AGORA2 Bacteroides ovatus ATCC 8483: Lipopolysaccharide biosynthesis
Organism: Bacteroides ovatus ATCC 8483
30 reactions and 13 genes.

reaction | equation | compartment | EC | gene rule | PMID
KDOPSr: 3-deoxy-D-manno-octulosonic-acid 8-phosphate synthease, reversible | D-Arabinose 5-phosphate + Water + Phosphoenolpyruvate <=> 3-Deoxy-D-manno-octulosonate 8-phosphate + hydrogenphosphate | cytosol | 2.5.1.55 | 411476.11.peg.4354 | -
KDOPP: 3-deoxy-manno-octulosonate-8-phosphatase | Water + 3-Deoxy-D-manno-octulosonate 8-phosphate => 3-Deoxy-D-manno-2-octulosonate + hydrogenphosphate | cytosol | 3.1.3.45 | 411476.11.peg.3774 | -
KDOCT2: 3-deoxy-manno-octulosonate cytidylyltransferase | CTP + 3-Deoxy-D-manno-2-octulosonate => CMP-3-deoxy-D-manno-octulosonate + Diphosphate | cytosol | 2.7.7.38 | 411476.11.peg.220 | -
CDOSKT: 3-deoxy-D-manno-octulosonic acid transferase | CMP-3-deoxy-D-manno-octulosonate + KDO-lipid IV(A) <=> CMP + proton + KDO(2)-lipid IV(A) | cytosol | 2.4.99.13 | 411476.11.peg.692 | -
EDTXS1: Endotoxin Synthesis (lauroyl transferase) | Dodecanoyl-ACP (n-C12:0ACP) + KDO(2)-lipid IV(A) => acyl carrier protein + KDO(2)-lipid IV(A) with laurate | cytosol | 2.3.1.- | 411476.11.peg.2687 | -
EDTXS2: Endotoxin Synthesis (myristoyl transferase) | KDO(2)-lipid IV(A) with laurate + Myristoyl-ACP (n-C14:0ACP) => acyl carrier protein + KDO(2)-lipid (A) | cytosol | 2.3.1.- | - | -
HEPT1: heptosyltransferase I (LPS core synthesis) | ADP-L-glycero-D-manno-heptose + KDO(2)-lipid (A) => ADP + proton + heptosyl-kdo2-lipidA | cytosol | 2.4.1.- | - | -
HEPT2: heptosyltransferase II (LPS core synthesis) | ADP-L-glycero-D-manno-heptose + heptosyl-kdo2-lipidA => ADP + proton + heptosyl-heptosyl-kdo2-lipidA | cytosol | 2.4.1.- | - | -
HEPK1: LPS heptose kinase I (LPS core synthesis) | ATP + heptosyl-heptosyl-kdo2-lipidA => ADP + proton + phospho-heptosyl-heptosyl-kdo2-lipidA | cytosol | 2.7.1.166 | - | -
HEPT3: heptosyltransferase III (LPS core synthesis) | ADP-L-glycero-D-manno-heptose + phospho-heptosyl-heptosyl-kdo2-lipidA => ADP + proton + heptosyl-phospho-heptosyl-heptosyl-kdo2-lipidA | cytosol | 2.4.1.- | - | -
HEPK2: LPS heptose kinase II (LPS core synthesis) | ATP + heptosyl-phospho-heptosyl-heptosyl-kdo2-lipidA => ADP + proton + phospho-heptosyl-phospho-heptosyl-heptosyl-kdo2-lipidA | cytosol | 2.7.1.167 | - | -
MOAT3C: 3-deoxy-D-manno-octulosonic acid transferase III (LPS core biosynthesis) | CMP-3-deoxy-D-manno-octulosonate + phospho-heptosyl-phospho-heptosyl-heptosyl-kdo2-lipidA => CMP + proton + kdo-phospho-heptosyl-phospho-heptosyl-heptosyl-kdo2-lipidA | cytosol | 2.4.99.12 | - | -
RHAT1: rhamnosyltransferase I (LPS core biosynthesis) | dTDP-L-rhamnose + kdo-phospho-heptosyl-phospho-heptosyl-heptosyl-kdo2-lipidA => dTDP + proton + inner core oligosaccharide lipid A (E coli) | cytosol | 2.4.1.- | - | -
GLCTR1: glucosyltransferase I (LPS core synthesis) | inner core oligosaccharide lipid A (E coli) + UDPglucose => glucosyl-inner core oligosaccharide lipid A + proton + UDP | cytosol | 2.4.1.- | - | -
GALT1: galactosyltransferase I (LPS core synthesis) | glucosyl-inner core oligosaccharide lipid A + UDPglucose => galactosyl-glucosyl-inner core oligosaccharide lipid A + proton + UDP | cytosol | 2.4.1.- | - | -
GLCTR2: glucosyltransferase II (LPS core synthesis) | galactosyl-glucosyl-inner core oligosaccharide lipid A + UDPglucose => glucosyl-galactosyl-glucosyl-inner core oligosaccharide lipid A + proton + UDP | cytosol | 2.4.1.- | - | -
GLCTR3: glucosyltransferase III (LPS core synthesis) | glucosyl-galactosyl-glucosyl-inner core oligosaccharide lipid A + UDPglucose => glucosyl-glucosyl-galactosyl-glucosyl-inner core oligosaccharide lipid A + proton + UDP | cytosol | 2.4.1.- | - | -
HEPT4: heptosyltransferase IV (LPS core synthesis) | ADP-L-glycero-D-manno-heptose + glucosyl-glucosyl-galactosyl-glucosyl-inner core oligosaccharide lipid A => ADP + core oligosaccharide lipid A + proton | cytosol | 2.4.1.56 | - | -
MOAT: 3-deoxy-D-manno-octulosonic acid transferase | CMP-3-deoxy-D-manno-octulosonate + 2,3,23-Tetrakis(beta-hydroxymyristoyl)-D-glucosaminyl-1,6-beta-D-glucosamine 1,4-bisphosphate => CMP + proton + KDO-lipid IV(A) | cytosol | 2.4.99.12 | 411476.11.peg.692 | -
S7PIr: sedoheptulose 7-phosphate isomerase (reversible) | Sedoheptulose 7-phosphate <=> D-Glycero-D-manno-heptose 7-phosphate | cytosol | 5.3.1.- | 411476.11.peg.4707 | -
GMHEPK: D-glycero-D-manno-heptose 7-phosphate kinase | ATP + D-Glycero-D-manno-heptose 7-phosphate => ADP + D-Glycero-D-manno-heptose 1,7-bisphosphate + proton | cytosol | 2.7.1.167, 2.7.7.70 | - | -
GMHEPPA: D-glycero-D-manno-heptose 1,7-bisphosphate phosphatase | D-Glycero-D-manno-heptose 1,7-bisphosphate + Water => D-Glycero-D-manno-heptose 1-phosphate + hydrogenphosphate | cytosol | 3.1.3.82, 3.1.3.83 | 411476.11.peg.4708 | -
GMHEPAT: D-glycero-D-manno-hepose 1-phosphate adenyltransferase | ATP + D-Glycero-D-manno-heptose 1-phosphate + proton => ADP-D-glycero-D-manno-heptose + Diphosphate | cytosol | 2.7.1.167, 2.7.7.70 | - | -
AGMHE: ADP-D-glycero-D-manno-heptose epimerase | ADP-D-glycero-D-manno-heptose => ADP-L-glycero-D-manno-heptose | cytosol | 5.1.3.20 | - | -
TDPDRRr: dTDP-4-dehydrorhamnose reductase, reversible | dTDP-4-dehydro-6-deoxy-L-mannose(2-) + proton + Nicotinamide adenine dinucleotide phosphate - reduced <=> dTDP-L-rhamnose + Nicotinamide adenine dinucleotide phosphate | cytosol | 1.1.1.133 | 411476.11.peg.172 or 411476.11.peg.3802 | -
UHGADA: UDP-3-O-acetylglucosamine deacetylase | Water + UDP-3-O-(3-hydroxytetradecanoyl)-N-acetylglucosamine => Acetate + UDP-3-O-(3-hydroxytetradecanoyl)-D-glucosamine | cytosol | 3.5.1.108 | - | -
U23GAAT: UDP-3-O-(3-hydroxymyristoyl)glucosamine acyltransferase | (R)-3-Hydroxytetradecanoyl-[acyl-carrier protein] + UDP-3-O-(3-hydroxytetradecanoyl)-D-glucosamine => acyl carrier protein + proton + UDP-2,3-bis(3-hydroxytetradecanoyl)glucosamine | cytosol | 2.3.1.191 | 411476.11.peg.4292 | -
LPADSS: Lipid A disaccaride synthase | 2,3-Bis(3-hydroxytetradecanoyl)-beta-D-glucosaminyl 1-phosphate + UDP-2,3-bis(3-hydroxytetradecanoyl)glucosamine => proton + Lipid A Disaccharide + UDP | cytosol | 2.4.1.182 | 411476.11.peg.4092 | -
TDSK: Tetraacyldisaccharide 4kinase | ATP + Lipid A Disaccharide => ADP + proton + 2,3,23-Tetrakis(beta-hydroxymyristoyl)-D-glucosaminyl-1,6-beta-D-glucosamine 1,4-bisphosphate | cytosol | 2.7.1.130 | 411476.11.peg.2479 | -
USHD: UDP-sugar hydrolase | Water + UDP-2,3-bis(3-hydroxytetradecanoyl)glucosamine => 2 proton + 2,3-Bis(3-hydroxytetradecanoyl)-beta-D-glucosaminyl 1-phosphate + UMP | cytosol | 3.6.1.45 | 411476.11.peg.2969 | -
......
- YOUR ASSIGNMENT: Taking the listing as a whole, count how many of its lines contain the word "dTDP", and reply with that count alone.

- YOUR SOLUTION: 2